Pero la sombra del difunto líder de Al Qaeda sigue siendo el símbolo, y una razón principal, del enorme y creciente gasto estadunidense para sostener la lucha contra las organizaciones terroristas islámicas.

Los atentados del 11 de septiembre del 2001 fueron, en efecto, los motivos que llevaron al entonces presidente de Estados Unidos, George W. Bush, a invadir pocos meses después Afganistán, adonde –se señalaba– se encontraba el refugio de Bin Laden y de sus principales colaboradores. Aquella campaña contó, en un primer momento, con el mayoritario apoyo de la comunidad internacional, impresionada por la carnicería que se produjo en las torres gemelas de Nueva York.

Luego, en el 2003, con la excusa del terrorismo y de las armas de destrucción masiva que nunca se encontraron, Bush decidió invadir Irak, un conflicto que dejó miles de muertos e incontables escándalos. Desde entonces y hasta ahora, ya con Obama instalado en la Casa Blanca, Estados Unidos ha gastado miles de millones de dólares en la “lucha contra el terrorismo”, una escalada de derroche que alcanzó no solamente a las fuerzas militares, a los federales y los comandos especiales, sino hasta a las policías locales, según reveló un reciente informe.

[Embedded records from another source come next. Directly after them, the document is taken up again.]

Organism: Homo sapiens
Source: Harmonizome dataset TargetScan Predicted Nonconserved microRNA Targets
Set type: microRNA
Association: target gene-microRNA associations predicted using nonconserved miRNA seed sequences
Measurement: association by computational motif search

Genes (602):
PLEKHA5, NAP1L5, C19orf18, NR3C1, IFT70B, PIK3C2B, COQ10A, PATE2, SPINK7, CYP2E1, TRIM51, CCDC121, LINC02898, PMM1, ZNF3, VDAC2, ODF2L, RBM41, RTBDN, STOM, ARHGEF33, APOBEC3A, APOBEC3B, PCDHB7, SPHKAP,
ARL8B, ZMYND12, PCDH15, MTHFD1L, UNC45B, HAS2, ITGA1, KLK5, CD3G, C21orf91, CLEC4E, GREM2, SIRAL1, ILF3, C2orf68, C7orf57, CDC23, POFUT1, ABCA9, ZNF627, SH3BP2, DDX31, CERKL, ZNF26, UTS2B,
SYNE3, DEPDC1, R3HCC1, BRAP, ESRRB, TRAF5, ASPH, PECAM1, IDH3G, CYP4F11, FAM110B, DDX52, ALKAL1, IL5RA, CFAP77, ZNF630, SULF2, MS4A6A, ZNF813, ZZZ3, CORO1C, DNAJC27, GLCCI1, TRIM48, TRIM49D1,
NHSL3, USP45, TMEM37, ZNF70, TRIM49D2, CD58, SPATA16, PRELID3A, TUBA1B, ENTR1, SPRY3, OPA1, CNGB1, FKBP11, VGLL1, PRRT1, IL20RB, CREG1, SANBR, MIP, SPIN4, SPOCK1, H2AC8, OASL, FGF18,
SPATA46, ZBED8, CD8B, LGALS13, ACSS1, PACS1, LINC02902, SYN2, HPS4, ASIC1, FBXO42, WNT8B, CNGA2, VPS26C, CDCA4, NBAS, COX15, NDUFB4, VSTM4, ITIH5, ZNF273, FBXO7, UBASH3A, METTL27, TYW1,
RPEL1, DACT1, EPPIN, LHPP, GPC4, EOLA1, UPF3A, PCTP, ZNF138, ACBD7, LILRA6, SEPTIN6, PLGLB1, AKAP8, FFAR2, USP29, CEACAM7, SACK1A, ZNF473, ARMC8, BRI3BP, STX3, NANOS1, LRRC32, MCIDAS,
ABHD4, POLR1H, FCRL5, RUNX1, SUCLG2, PDE8A, SLC30A7, ZNF510, RDH8, ADGRA2, ZFP3, OSBPL11, PLGLB2, CHST12, GCK, PECR, RBM15B, SLC22A7, SARDH, AP1M1, COMMD9, ABHD10, AP4S1, CRTAP, DCUN1D3,
TEDDM1, RXRB, OXER1, SLC6A4, P4HA3, SCTR, CDC14A, ZNF169, PPP1R3C, TREM1, ZNF721, TMEM80, VANGL2, NFE2, GNG11, GALNT17, EXD2, RDH16, FUT1, FAM161B, ZNF689, VAV3, CS, CMTM8, MEN1,
GREB1, PLAAT5, PKIA, SRRM1, POLR2G, DDX42, LY6S-AS1, CCM2, POLR2C, MCEMP1, DMBT1, KIAA1614, LRRC19, POLR3E, TSPAN2, RC3H2, CFAP74, TYW3, VSIR, MASP1, TRADD, PHF2, FAM157B, TRIM72, ADH1B,
IL18R1, ZNF764, PHTF2, COL3A1, ESRP1, MFSD12, PTGIS, NOL4, KIF1B, SEL1L, CHTOP, LGALS9C, RAP2B, SRPRA, ZNF124, ADAM33, ZMYM3, RPE, ONECUT2, IPO5, VMA12, CBY1, MED31, ADARB2, KHDC4,
ZBTB24, PIN4, GIGYF2, VSIG10L, LRRTM4, ERGIC1, TSPAN14, ARRB1, PDGFD, GAL3ST4, PMAIP1, FOXN4, VPS13C, TGFBR1, ITGB3, NIN, FSHR, PPIC, C16orf82, CAB39L, SNX20, C6orf89, CIMAP1D, TRIM54, MUC12,
TOMM20, HIC2, TMEM116, SORCS1, KIAA1328, AKT1S1, PKP2, RAB14, ERVFRD-1, APBA1, UNC5CL, OLFM4, UBXN2A, FSTL3, MADD, LMAN1, ZNF213, JCAD, E2F2, DUSP4, LOC253044, BNC1, PCSK1, HEPACAM, MAN2A2,
C2orf69, GPATCH4, NOL6, PRH2, TRIM38, KANK4, ANAPC2, ANAPC7, FAM157A, GATC, KRT82, LRRC8A, SLC60A2, RNF168, INTS15, QKI, LAT, MFSD8, CPNE7, CT62, FGF23, TMEM260, SEPTIN14, DAPP1, FNDC7,
CD93, KRTAP5-8, HFE, CTNNA1, SLC7A11, RASA3, AMER1, CTAGE1, TYR, LHFPL5, VLDLR, PPP5D1P, JAK1, DCAF8, ARCN1, LANCL1, ATXN10, VAPA, PDCD11, FZD4, JPH2, AK4, C5AR1, ZNF146, PDE11A,
TCOF1, SYNPO, UBP1, GPA33, ARL4C, SLC41A1, PAG1, SNUPN, RAB5B, HLA-DPB1, STAG1, LIN52, DNAJC14, CTNS, PLAT, ZNF577, TTI2, NOS1, DHDDS, HM13, GRIP2, YES1, RNF41, TRPC4AP, IGSF5,
ANKRD55, TAF1B, ERLIN2, SAXO6, USP13, PDS5B, PLXNA1, HLA-DQA1, L3MBTL4, CEACAM5, B3GNT7, ENTPD6, FGFR1OP2, ABCC6, EIF2AK1, PER2, WDR59, PPIL1, PTGES3, NAPEPLD, FAM220A, UTP25, CD177, RNF150, SIDT1,
KLF14, LPCAT2, HTR3E, DIPK2B, CHN2, COL6A3, PSAPL1, BMPR1B, CEP126, TRPM4, NID1, BEST1, LYN, TNPO1, BMP8A, CACNA1H, XPO5, WDCP, SNAP29, RDH10, COL4A4, GPSM1, ADAMTS18, METTL21A, RFC1,
ZNF772, NEDD4, CIBAR2, RTL5, KRAS, MTFR1L, CBX6, B3GNT9, APAF1, SEMA3D, CEMIP2, HDDC3, MTR, TMEM236, CKAP5, TRIM9, TRIM34, PRRC1, PITPNB, CLDN16, RAB29, ENTPD3, CYP19A1, PPT2, GPR153,
USP31, GPR55, RNASE7, FUT4, NRAP, APTX, SH2D7, GLT6D1, WARS2, ZNF106, MCMBP, CFAP70, THSD4, PIK3R5, ZPBP2, CD5, TPM3, APLP1, GALNT12, IGF2, LAT2, TRIM16, WNT7B, DNMBP, MFN2,
ERCC8, ARPC5L, HTR4, SULT2A1, PSMA5, POLM, ABCB5, PDK3, SEC61A1, SPPL2B, CEND1, HPGD, TMC7, TRIM16L, DNAJC30, RNF207, CEP85, OLFML2B, HECTD4, SORD, TRMT13, SEC14L5, LRG1, EPHX2, SHB,
NXPH3, ANKLE2, HPCAL4, PRTFDC1, ZNF22-AS1, PMPCB, CXCL12, PLEKHG4B, SLC25A16, INS-IGF2, APOOL, GOLGA6L9, SLC50A1, HHIPL2, APOL2, GIGYF1, SYT14, SHOX, TSEN34, NDOR1, DLX6, DMP1, EPHA3, SMYD1, TCAF2,
ROCK2, CNDP2, ALKBH8, TNFAIP3, ARC, KRTAP19-3, DNM1L, NDC1, HPS1, OPRM1, ZNF529, ETV1, CIMAP3, ADGRG5, C9orf72, ADGRF5, FAM168A, RAB3IP, MRPL11, TMED7, ATP6V1G2, ORMDL2, OXR1, IDS, CLIP3,
MT1F, MT1M, PTP4A2, MT1E, PURG, TRIM63, SLC35C1, APOL1, FUT9, TAF1A, HDAC3, PACS2, SLC2A4RG, NF1, SMIM8, AP3B2, GOLGA6L10, NDRG3, CEACAM19, MSTO1, RASSF5, LONRF3, C18orf54, TRIM68, GLT8D1,
RCAN3, TAP2, MYL12B, TMEM218, FAM120C, AFF4, NDUFC2-KCTD14, TMCC1, SEMA5A, ZC3H12B, TXNL4B, SRPRB, DHRSX, PPP4R4, XPO4, ANKRD13A, FNDC1, STK36, SENP2, DPY19L3, ZNF652, C1orf105, KCTD14, CLEC1A, VDR,
GRIK5, TAGLN2

Set: hsa-miR-4314
Link: http://www.targetscan.org/cgi-bin/targetscan/vert_70/targetscan.cgi?mirg=hsa-miR-4314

Por lo pronto, solamente mantener a los 90 mil soldados estadunidenses actualmente estacionados en Afganistán (23 mil dejarán el país a fines del verano boreal, como parte de la retirada que deberá concluir en el 2014) le cuesta a las arcas de Washington unos dos mil millones de dólares a la semana.

“Habrá días difíciles por venir, los sacrificios tan inmensos de nuestros hombres y mujeres no han terminado”, dijo Obama en su discurso del 2 de mayo desde la base de Bagram, en Afganistán, como advirtiendo a sus compatriotas que los costos seguirán adelante, aun cuando su propio país sigue sufriendo las pesadas consecuencias de la reciente recesión y el índice del desempleo permanece por arriba del 8%.

En un artículo recordando precisamente el primer aniversario de la muerte de Bin Laden, la revista estadunidense Mother Jones preparó una tabla comparativa de gastos originados por la guerra contra los grupos terroristas, que estimó, por ejemplo, que a Al Qaeda le costó entre 400 mil y 500 mil dólares preparar y llevar a cabo los atentados contra el Pentágono y las torres gemelas.

En contraste, continuó la investigación, Estados Unidos desembolsó en gastos de su “homeland security” alrededor de 690 mil millones de dólares entre el año de los atentados y el 2011. A eso le agregó los “costos” de los retrasos que se viven desde entonces en los aeropuertos estadunidenses por causa de las nuevas medidas de seguridad, que estableció en unos 100 mil millones de dólares.

Finalmente, el ataque a las torres habría tenido un “impacto” de 82 mil 800 millones de dólares en la economía de Nueva York.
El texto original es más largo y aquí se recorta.